The "interrupting" thread can complete the "interrupted" thread's task only
if that task was made known to it. There are a variety of ways this can be
done, but in general it only complicates the code and moves the problem one
step out. That is, you can interrupt the code that records the operation
it's about to perform just as easily as you can interrupt the operation
itself; and the interrupting thread then can't know about it. Essentially,
you're really just doubling the region where a thread is vulnerable to
interference. I won't say there are no cases where this might possibly be
of value anyway, but in general you'd be far better off just trying the
operation and avoiding the extra obfuscation!

The basic fallacy of SenderX's arguments is that, while he's correct that
execution of a lock-free algorithm will not "indefinitely postpone"
execution of an individual thread, that's NOT necessarily always in the
best interests of the application (much less of the SYSTEM) as a whole.
Sometimes it really IS better to block a particular thread and allow others
to make progress. That's why you're often (and perhaps even "almost
always") better off using a carefully tuned COMBINATION of lock-based and
lock-free mechanisms. (And, in other contexts, though he keeps slipping
back into old habits, SenderX has even admitted that in this newsgroup.)

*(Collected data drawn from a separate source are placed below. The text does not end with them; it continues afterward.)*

GSE199606_6_v_7_csf2_mouse
Mus musculus (genes given as human orthologs), Harmonizome dataset RummaGEO Gene Perturbation Signatures

wt 4h lung sex female strain c57bl/6n treated ricin time (h) 4 wild type cells vs ko 4h lung sex female strain c57bl/6n treated ricin time (h) 4 csf2ra / cells (RummaGEO, )

Study: GSE199606
Link: https://rummageo.com/term-search?q=GSE199606
Set type: gene perturbation
Association: gene-gene perturbation associations by differential expression of genes across RNA-seq samples from NCBI GEO
Measurement: gene expression by RNA-seq

Decreased expression (25):
CD80, KCTD3, FNDC3B, HDGF, PAQR8, SEPTIN11, TBC1D2B, CAMK2D, MAFF, HSPB1, TUBB, CCDC188, MAPKAPK2, SLC25A25, OLR1, SELE, SMG5, ITGB6, SNX18, FABP1, H6PD, IER5, PLAC9, TMEM207, CCDC86
Organism: Homo sapiens
Source: CM4AI KOLF21J CRISPRi Gene Perturbation Atlas, Harmonizome

Up-regulated genes (185):
COXFA4L2, PADI4, WNT7A, DNASE2B, P2RY6, IL12A, SRL, DYNLRB2, WNT7B, KLHL33, GAST, HK3, CPA1, PRSS21, OOSP1, KCNA7, RNF113B, NKX6-2, PABPN1, VAX2, RPEL1, AADACL4, VWA3A, TNFSF10, ZAR1,
SERPINB2, GPR101, TLE7, TPTE, AGAP3, TREML2, DAPP1, CNR2, CAPS, IRX5, COL9A2, GPR61, CNGB1, BPTF, DEFB1, PCSK4, ACER1, AKR1C2, SLC26A9, SLC36A3, PGBDF, KIF4B, KDELR3, TMPRSS11A, GSPT2,
GOLGA8K, TRIM55, CDSN, PCARE, DEFB134, MAL, PRICKLE4, NUTM2D, RNASE6, TRIP10, LENEP, GJD2, CRYBA4, SPDYE9, RFC5, TEX13B, NFILZ, NUTM2A, OR1L6, OR2D3, DNAH2, GFI1B, MS4A13, SIGMAR1, CPNE6,
MFF, ST7, KCNK7, ZNF541, PLCH2, DHDDS, S100B, LY96, MGAM2, ARL4A, CABP4, MATR3, VGLL2, TTC24, ZNF681, ITGAE, HLA-DMB, IL37, CTXND1, POLR2M, TNFRSF6B, SLC37A2, TCN1, ZNF728, CCDC9,
ADCY4, SYT15, COXFA4L3, SEC14L3, SHARPIN, USP17L7, BTBD16, STAB1, SLC12A3, OPA3, TMEM212, FAM240A, CLDN5, KRTAP12-4, MAPK11, UTS2R, TRNP1, C6orf89, SLC39A12, SIRPD, ZPBP, FOXG1, CLCF1, ANP32E, SIX6,
CCDC83, SLC35G1, FOXC1, ACTR3B, AMPD1, NANOS3, TMPRSS3, ITGA8, THRSP, CHAF1B, CHLSN, CFAP90, ARL14EP, COL6A5, VSIG10, ASB10, HTD2, ANKK1, FOXP3, MAGEB1, ARSH, DRC5, SLC17A3, MRLN, ZNF492,
CARD9, DUSP22, TEKT5, HSPB9, SPDYC, SLITRK6, ASB17, PAGE4, DDX17, FUT3, CD28, TAF1, TAS2R13, RERGL, BEND3, PLSCR5, CFAP276, SLC22A24, ORM1, HEPN1, RBM10, IL9R, ZNF592, NPIPB8, GLYATL1B,
TRAK2, CDC14C, CHRFAM7A, LMAN1L, NPC1L1, CTAGE9, NYAP2, TSPAN8, MISP, OR10A4

Silenced gene: QTRT2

Furthermore, to say that lock-free algorithms don't "stall" a thread is
physically inaccurate. Memory contention WILL stall the processor's
interlocked operations, or cause them to fail and retry. The thread in
question is NOT making "uninterrupted forward progress". It's just in a
hardware stall or spinloop instead of being blocked on a wait queue.
Sometimes, especially in low-level operations that rarely contend, this is
good.

In other contexts, though, it's bad; and it can be seriously bad, if the
contention levels are high enough and evenly distributed. Where a blocking
algorithm allows SOME thread to complete its operation without
interference, the stalls and spins in a poorly tuned lock-free application
can instead cause ALL threads to struggle along in slow motion. (Of course
one shouldn't ever design such prolonged high contention into a program.
That sort of rule unfortunately is far easier to toss off with an
authoritative air in a newsgroup than to actually implement and guarantee
in a large application.)

> Here's a classic paper with some performance graphs showing clear
> performance and scalability benefits from lock-free algorithms on SMP
> systems:
> http://www.research.ibm.com/people/m/michael/podc-1996.pdf
>
> I have about 5 other studies showing similar results. Lock free lists are
> used in the Windows NT kernel, and lock-free dictionaries are used in the
> Sun JVM. There is surely still debate to be had about _when_ to use them,
> but it is clear that they are sometimes useful.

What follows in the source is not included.